CheeseNStuff · 05/01/2023 10:04

He's been driving me crazy with this for a while. It's me, DH, DSD11 and DS2.

Ever since our son was born he has been extremely sensitive to his daughter and my involvement/feelings toward her. Whilst I understand it, it's very wearing.

The latest is me apparently not caring enough about DSDs birthday.

It just so happens that both DC have birthdays close together, 2 weeks apart.

This year I have planned for our son's 3rd birthday a party with family and his friends from nursery. Admittedly I've spent a bit on it but it's all my own money, I've not asked him for anything other than half of DS's birthday present.
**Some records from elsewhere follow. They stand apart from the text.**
Organism: Homo sapiens
Category: Metabolite Pathway / Metabolic

Steps:
1. PC(11M3/13M5) + L-Serine => PS(11M3/13M5) + Choline; catalyst: Phosphatidylserine synthase 1 (PTDSS1); EC 2.7.8.-
2. PS(11M3/13M5) => PE(11M3/13M5) + Carbon dioxide; catalyst: Phosphatidylserine decarboxylase proenzyme (PISD)
3. Ethanolamine + Adenosine triphosphate => Adenosine diphosphate + Hydrogen Ion + O-Phosphoethanolamine; catalyst: Choline kinase alpha (CHKA); EC 2.7.1.82
4. Cytidine triphosphate + O-Phosphoethanolamine => CDP-Ethanolamine + Pyrophosphate; catalyst: Ethanolamine-phosphate cytidylyltransferase (PCYT2); EC 2.7.7.14
5. DG(11M3/13M5/0:0) + CDP-Ethanolamine => Cytidine monophosphate + PE(11M3/13M5); catalyst: Choline/ethanolaminephosphotransferase 1 (CEPT1)

Linked pathways:
Phosphatidylcholine Biosynthesis via PC(11M3/13M5)

Proteins:
Phosphatidylserine synthase 1 (PTDSS1, P48651); Phosphatidylserine decarboxylase proenzyme (PISD, Q9UG56); Ethanolamine-phosphate cytidylyltransferase (PCYT2, Q99447); Choline/ethanolaminephosphotransferase 1 (CEPT1, Q9Y6K0); Choline kinase alpha (CHKA, P35790)

Metabolites:
Adenosine diphosphate; Adenosine triphosphate; CDP-Ethanolamine; Carbon dioxide; Choline; Cytidine monophosphate; Cytidine triphosphate; DG(11M3/13M5/0:0); Ethanolamine; Hydrogen Ion; L-Serine; O-Phosphoethanolamine; PC(11M3/13M5); PE(11M3/13M5); PS(11M3/13M5); Pyrophosphate

Summary:
Phosphatidylethanolamines (PE) are a class of phospholipids that incorporate a phosphoric acid headgroup into a diacylglycerol backbone. They are the second most abundant phospholipid in eukaryotic cell membranes, and contrary to phosphatidylcholine, it is concentrated with phosphatidylserine in the cell membrane's inner leaflet. In Homo sapiens, there exist two phosphatidylethanolamine biosynthesis pathways. In the visualization, all enzymes that are dark green in colour are membrane-localized. The first pathway synthesizes phosphatidylethanolamine from ethanolamine via the Kennedy pathway. First, the cytosol-localized enzyme choline/ethanolamine kinase catalyzes the conversion of choline into phosphocholine. Second, choline-phosphate cytidylyltransferase, localized to the endoplasmic reticulum membrane, catalyzes the conversion of phosphocholine to CDP-choline. Last, choline/ethanolaminephosphotransferase catalyzes phosphatidylcholine biosynthesis from CDP-choline. It requires either magnesium or manganese ions as cofactors. Phosphatidylethanolamine is also synthesized from phosphatidylserine at the mitochondrial inner membrane by phosphatidylserine decarboxylase. Phosphatidylserine, itself, is synthesized using a base-exchange reaction with phosphatidylcholine. This reaction is catalyzed by phosphatidylserine synthase which is located in the endoplasmic reticulum membrane.

References:
PMID 22791820, PMID 10893425, PMID 19915674, PMID 1618328, PMID 16554811, PMID 15489334, PMID 9083101, PMID 14702039

Pathway: Phosphatidylethanolamine Biosynthesis PE(11M3/13M5) (SMP0030374, PW031256)
Pathway figure: Comparison between sea urchin skeletogenesis and vertebrate angiogenesis
Paper: Regulatory feedback between VEGF and ERK pathways controls tip-cell expression during sea urchin skeletogenesis. Tovah Nehrer, et al. Development. 2025 Jul 1;152(13). PMC12315553, F7

Caption: Comparison between sea urchin skeletogenesis and vertebrate angiogenesis. (A) During sea urchin skeletogenesis, VEGF is expressed in patches of ectodermal cells near lateral cell (LC) clusters, while VEGFR is expressed uniformly in the skeletogenic cells. (B) During skeletal elongation, the binding of VEGF to VEGFR triggers the ERK pathways, which in turn leads to the upregulation of skeletogenic regulatory and biomineralization-specific genes at the tips of the rods. Additionally, ERK receives inputs from FAK and ROCK during the elongation of the body rods (BR). (C) During vertebrate angiogenesis, hypoxic tissues release the VEGF ligand, which binds to VEGFR expressed on endothelial cell membranes. (D) The binding of VEGF to VEGFR activates the ERK pathway, which in turn activates the transcription factor Ets in addition to Delta, which promotes the differentiation of tip cells. Delta then binds to Notch receptors on adjacent cells, triggering their differentiation into stalk cells. These processes drive the sprouting of new blood vessels. AL, antero-lateral rods; DC, dorsal chain rods ; PO, post-oral rods
Candidate Homo sapiens genes, from OCR of the figure and alias matching: CXCL1, CXCR2, CTNNB1, SRC, STAT3, JAK2, IL1R2, MMP2, MMP9

Caption: Roles of radiation-induced NF-κB immune modulation leading to cancer metastasis. Exposure to ionizing radiation activates the IκB kinase (IKK) complex, which phosphorylates inhibitor of NF-κB (IκB) proteins, leading to their proteasomal degradation and the subsequent activation of NF-κB. Activated NF-κB triggers the maturation and production of interleukin-1β (IL-1β), and its receptors, IL-1 receptor type I (IL-1RI) and type II (IL-1RII). IL-1RI further activates the IKK complex, creating a positive feedback loop that amplifies NF-κB signaling. On the other hand, IL-1RII activates the Janus kinase 2 (JAK)/signal transducer and activator of transcription 3 (STAT3) pathway, leading to the transcription of matrix metalloproteinase (MMP)-2 and MMP9, which promote tumor metastasis. Additionally, activated NF-κB upregulates MMP2/9 via the receptor-interacting protein kinase 1 (RIP1)/proto-oncogene tyrosine-protein kinase Src/STAT3 signaling pathway, further enhancing tumor metastatic potential. Irradiated tumor-infiltrating T cells-derived exosomes can upregulate β-catenin and NF-κB, inducing Snail expression and transcriptional activation of T cell factor-lymphoid enhancer factor proteins (TCF-LEF) target genes. This results in an upregulation of epithelial-mesenchymal transition (EMT), supporting radioresistant tumor cell survival. Moreover, low-dose radiation increases chemokine C-X-C motif ligand 1 (CXCL1) expression and activates NF-κB signaling to promote EMT, contributing to tumor invasion and metastasis. The figure was created using BioRender (https://BioRender.com)
Paper: Targeting radiotherapy-induced inflammation in cancer metastasis: insights into immune modulation, therapeutic opportunities and radiogenomics. Ee Qian Lee, et al. Front Oncol. 2025;15(NA). PMC12588857, F4
Pathway figure: Radiation-induced NFKB immune modulation leading to cancer metastasis
Finding branched pathways in metabolic network via atom group tracking
Finding branched pathways in metabolic network via atom group tracking. Yiran Huang, et al. PLoS Comput Biol. 2021 Feb;17(2):e1008676. PMC7880430, F3

a) The known branched pathway from pregnenolone to 11beta-Hydroxyprogesterone in KEGG. b) The found pathway of BPAT-M. c) The found pathway of BPAT-S. d) The found pathway of Retrace. e) The found pathway of BPFinder. The compounds circled with dashed ellipses are the branched compounds in the pathways. In the found pathways, the reactions that appear with the same substrates and products in the known pathway are drawn in green. The conserved atom groups from pregnenolone in the branched compounds are drawn in red in the dashed rectangles.

Automatic matches of the figure's words to Homo sapiens gene names (unchecked): C6
Pathway figure: Hypothetical Signaling Pathway of the Thermo-Activation of Opsins
Paper: TRP channels: a missing bond in the entrainment mechanism of peripheral clocks throughout evolution. Maristela O Poletini, et al. Temperature (Austin). 2015 Oct-Dec;2(4):522-534. PMC4843991, F6
Candidate Drosophila melanogaster genes, from OCR of the figure and alias matching: na, ca, cal

Caption: Hypothetical Signaling Pathway of the Thermo-Activation of Opsins. Recent data show the involvement of opsins (rhodopsin/melanopsin) and TRPA1 in temperature discrimination of Drosophila larvae. Temperature activates opsins by an unknown mechanism, triggering the phosphoinositide cascade. Depletion of PIP2 from the cell membrane leads to TRP channel opening and cation influx into the cytoplasm.
MNXR172966: reaction in the MetaNetX namespace

Reaction: Prostaglandin D synthase + 9-cis-retinoate = Enzyme-ligand complex
Not balanced or not checked.
Compounds:
- Prostaglandin D synthase (MNXM1100240; sabiorkM:31300)
- 9-cis-retinoate (MNXM1364383; chebi:78630), C20H27O2, charge -1, SMILES CC1=C(/C=C/C(C)=C\C=C\C(C)=C\C(=O)[O-])C(C)(C)CCC1
- Enzyme-ligand complex (MNXM162296; sabiorkM:29030)

The same reaction in each source database:
- SABIO-RK 15198: 9-cis-Retinoic acid + Prostaglandin D synthase = Enzyme-ligand complex
(S,S)-drim-8-en-11-yl phosphate + H2O = (S,S)-drim-8-en-11-ol + phosphate
Rhea reaction RHEA:80987

Left side:
- (S,S)-drim-8-en-11-yl phosphate [(S,S)-drim-8-en-11-yl phosphate(2−)]: CHEBI:149666; formula C15H25O4P, charge -2; SMILES CC1=C(COP(=O)([O-])[O-])[C@@]2(C)CCCC(C)(C)[C@@H]2CC1
- H2O [water]: CHEBI:15377; formula H2O, charge 0; SMILES O
Right side:
- (S,S)-drim-8-en-11-ol: CHEBI:231797; formula C15H26O, charge 0; SMILES CC1=C(CO)[C@@]2(C)CCCC(C)(C)[C@@H]2CC1
- phosphate [hydrogenphosphate]: CHEBI:43474; formula HO4P, charge -2; SMILES O=P([O-])([O-])O
Reaction SMILES (left to right): [H][C@@]12CCC(C)=C(COP(=O)([O-])[O-])[C@@]1(C)CCCC2(C)C.[H]O[H]>>[H][C@@]12CCC(C)=C(CO)[C@@]1(C)CCCC2(C)C.O=P([O-])([O-])O
Status: approved, chemically balanced.

Enzymes curated in Swiss-Prot (1 proteins, 1 organisms):
- Aspergillus oryzae (strain ATCC 42149 / RIB 40) (Yellow koji mold): astK, Sesquiterpene phosphatase astK (P9WEM0; physiological direction left-to-right; experimental; PMID:27628599)

Literature: PMID:27628599
Text mining of the figure suggests these Homo sapiens genes: MAVS, TRAF2, TRAF6, TRAF3, TBK1, IRF3, IRF7

Caption: The RIG-I-like receptors (RLRs) antiviral signaling pathway. After the virus invades the body, RLRs recognizes the viral RNA and interacts with mitochondrial antiviral signaling (MAVS) to activate it. Then, it transduces the signal to the downstream TNF receptor associated factor 2/6 (TRAF2/6) and TRAF3, further activates IκB kinases (IkK complex) and TANK-binding kinases (TBK1) complex and nuclear transcription factor κB (NF-κB) and interferon regulatory factor 3 (IRF3), and induces the expression of various proinflammatory factors and interferon and finally produces an efficient antiviral immune response.
Paper: Mitochondrial Dynamics Imbalance: A Strategy for Promoting Viral Infection. Zhihua Ren, et al. Front Microbiol. 2020;11:1992. PMC7472841, F3
Pathway figure: RIG-I-like receptors (RLRs) antiviral signaling pathway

Anyway, I was talking about something to do with the party last night and it all came out that he's annoyed because I don't seem to care enough that it's DSDs birthday too near the same time (coming up soon). He's got her something quite expensive (£300) and he asked me what I'd gotten her. I haven't actually gotten her anything for her birthday but I never usually do as DH buys it and says it's from us. Same at Christmas, I tend to just buy her something small and DH buys the main present for her.

As far as I know DSD isn't having a party this year but even if so, I'm not sure what that's down to me to discuss and plan anyway. Her mum has always been the one in the past to sort that stuff out and that's fine. I don't think she's had an actual party now for some time. More just like a couple of mates for a sleepover at her mum's type things.

The issue this year appears to be because I've done a lot for DS's birthday and I guess it's shown him up for not really doing much for DSDs? Imo though they are completely different ages, she doesn't need a big party and all the rest, she's been through those years herself of the soft play parties with the cake and everything.

It seems he's annoyed that I've not really mentioned or planned anything for DSD but have for DS. Surely this is normal though? DS is my son, DSD as much as we have a good relationship, has her own mum and dad who arrange her birthdays.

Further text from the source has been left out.